中国のチベット地方は20世紀中葉までずっと政教一致の封建農奴制の統治下にあった。それはどんな制度だったのか。19世紀と20世紀上半期にチベットに入った西側の宣教師や探検家、植民者は次のように描出している。
フランスの旅行家、アレキサンダー女史はその著作『古老チベットが直面する新生中国』の中で、「チベットでは、すべての農民は終身、債務を負う農奴であり、彼らの中に債務をすでに返済した者を探し出すことはできない」と記している。一方、1920年代にチベットで英国の商務代表を務めたマイクタナー氏は『チベットの写真』にこんなふうに記載している。「チベットで最も重い刑罰は死刑である……。およそ死罪に遭えば、罪人を皮袋の中に縫い込め、河に放擲し、死を引き延ばすために沈めさせ、皮袋は表面に上がると、およそ5分後には下降し始め、後にまだ生きていると見るや、再び投げて沈め、死に至ったところで、遺体を皮袋から取り出して切断し、四肢と胴体を河に投げ込み、流れとともに去っていく……。生きることはできても、さまざまな障害が残る。切断のほか、眼球をえぐる極刑や、凹型に熱い鉄を眼内に入れたり、煮えたぎる油やお湯を眼内に流し込んだり、いずれも視力を失わせるのに足るものであり、そして眼球を鉄のかぎでつかみ出す……。その本源は損なわれ、喪失する。犯罪者や容疑者は、常にじっとりして暗く、不潔な衛生的ではない土牢に拘禁され、永遠に天日を見ることはない」
19世紀に至り、世界の大多数の国・地域で農奴制はすでに歴史となっていたが、チベット地方では政教一致の封建農奴制は1959年になってようやく消滅した。
一、封建農奴制の末路
人類史上、比較的典型的な農奴制があったのは西欧であり、一方、農奴制を廃止、農奴制が比較的遅く見られたのはロシア、米国である。ロシアの農奴制は15世紀下半期から19世紀上半期まで存在し、米国の農奴制は主に南部に存在し、黒人奴隷の売買・輸送により形成されていった。しかし、欧米と比べ、20世紀中葉前のチベット地方の政教一致封建農奴制の暗黒さと残酷さはその比ではなかった。

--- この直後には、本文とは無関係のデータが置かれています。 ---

MRPS30: pathway-derived functional interactions
Reactome functional interaction network. Organism: Homo sapiens.

- MRPS30 acts on [catalysis, same complex, shared input] GADD45GIP1, MRPL1, MRPL10, MRPL11, MRPL12, MRPL13, MRPL14, MRPL15, MRPL16, MRPL17, MRPL18, MRPL19, MRPL2, MRPL20, MRPL21, MRPL22, MRPL23, MRPL24, MRPL27, MRPL28, MRPL3, MRPL30, MRPL32, MRPL33, MRPL34, MRPL35, MRPL36, MRPL37, MRPL38, MRPL39, MRPL4, MRPL40, MRPL41, MRPL42, MRPL43, MRPL44, MRPL45, MRPL46, MRPL47, MRPL48, MRPL49, MRPL50, MRPL51, MRPL52, MRPL53, MRPL54, MRPL55, MRPL57, MRPL58, MRPL9, OXA1L.
- MRPS30 is functionally linked, without direction, to [same complex, shared input] GFM1, GFM2, MRRF, MTIF2, MTIF3, MTRF1L, TUFM.
- MRPS30 is functionally linked, without direction, to [same complex] AURKAIP1, CHCHD1, DAP3, ERAL1, KGD4, MRPS10, MRPS11, MRPS12, MRPS14, MRPS15, MRPS16, MRPS17, MRPS18A, MRPS18B, MRPS18C, MRPS2, MRPS21, MRPS22, MRPS23, MRPS24, MRPS25, MRPS26, MRPS27, MRPS28, MRPS31, MRPS33, MRPS34, MRPS35, MRPS5, MRPS6, MRPS7, MRPS9, PTCD3.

例えば、当時のロシア帝国の法律の規定によれば、領主は農民の財産や婚姻など、家庭の問題に関与する権利を有していた。一方、旧チベットでは、領主は随意に農奴の財産を剥奪できるばかりか、農奴本人及び彼らが産んだ子女までもが主人の財産となり、随意に処理することができた。チベット総人口の95%以上を占める農奴と奴隷に、人身の自由はなく、農奴の子女は生まれれば、終身農奴として登記される。領主が異なる男女の農奴が結婚するには、「身請け費用」を納める必要があり、男性と男性、女性と女性を交換する方法、男子を産めば夫の側の領主に、女子を産めば妻の側の領主に属するなど、その身分が変わることはなかった。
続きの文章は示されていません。